■ **EXERCISE GOAL**
Output all of the entries exactly as written.

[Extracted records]

D-Fructose 1,6-bisphosphate = Dihydroxy-acetone phosphate + D-Glyceraldehyde 3-phosphate ( Fructose and Mannose metabolism )
Source: INOH, through Pathway Commons. Organism: Homo sapiens.
Pathway Commons derived these pairs by rule from the database's reactions. Any PMIDs belong to those reactions, and may not test the pair. Where INOH names a whole class, such as kinases, every member is listed, tested or not.

Network:
- Each of D-Fructose 1,6-bisphosphate, dihydroxyacetone phosphate, D-glyceraldehyde 3-phosphate is consumed under control of ALDOA, ALDOB, ALDOC.
- D-Fructose 1,6-bisphosphate is used to produce D-glyceraldehyde 3-phosphate, dihydroxyacetone phosphate.
- Each of dihydroxyacetone phosphate, D-glyceraldehyde 3-phosphate is used to produce D-Fructose 1,6-bisphosphate.
- Each of ALDOA, ALDOB, ALDOC controls production of D-Fructose 1,6-bisphosphate, D-glyceraldehyde 3-phosphate, dihydroxyacetone phosphate.
- dihydroxyacetone phosphate reacts with D-glyceraldehyde 3-phosphate.

Genes (3): ALDOA, ALDOB, ALDOC
Small molecules (3): D-Fructose 1,6-bisphosphate; D-glyceraldehyde 3-phosphate; dihydroxyacetone phosphate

■ **WRITTEN ANSWER**
D-Fructose 1,6-bisphosphate = Dihydroxy-acetone phosphate + D-Glyceraldehyde 3-phosphate ( Fructose and Mannose metabolism )
Source: INOH, through Pathway Commons. Organism: Homo sapiens.
Pathway Commons derived these pairs by rule from the database's reactions. Any PMIDs belong to those reactions, and may not test the pair. Where INOH names a whole class, such as kinases, every member is listed, tested or not.

Network:
- Each of D-Fructose 1,6-bisphosphate, dihydroxyacetone phosphate, D-glyceraldehyde 3-phosphate is consumed under control of ALDOA, ALDOB, ALDOC.
- D-Fructose 1,6-bisphosphate is used to produce D-glyceraldehyde 3-phosphate, dihydroxyacetone phosphate.
- Each of dihydroxyacetone phosphate, D-glyceraldehyde 3-phosphate is used to produce D-Fructose 1,6-bisphosphate.
- Each of ALDOA, ALDOB, ALDOC controls production of D-Fructose 1,6-bisphosphate, D-glyceraldehyde 3-phosphate, dihydroxyacetone phosphate.
- dihydroxyacetone phosphate reacts with D-glyceraldehyde 3-phosphate.

Genes (3): ALDOA, ALDOB, ALDOC
Small molecules (3): D-Fructose 1,6-bisphosphate; D-glyceraldehyde 3-phosphate; dihydroxyacetone phosphate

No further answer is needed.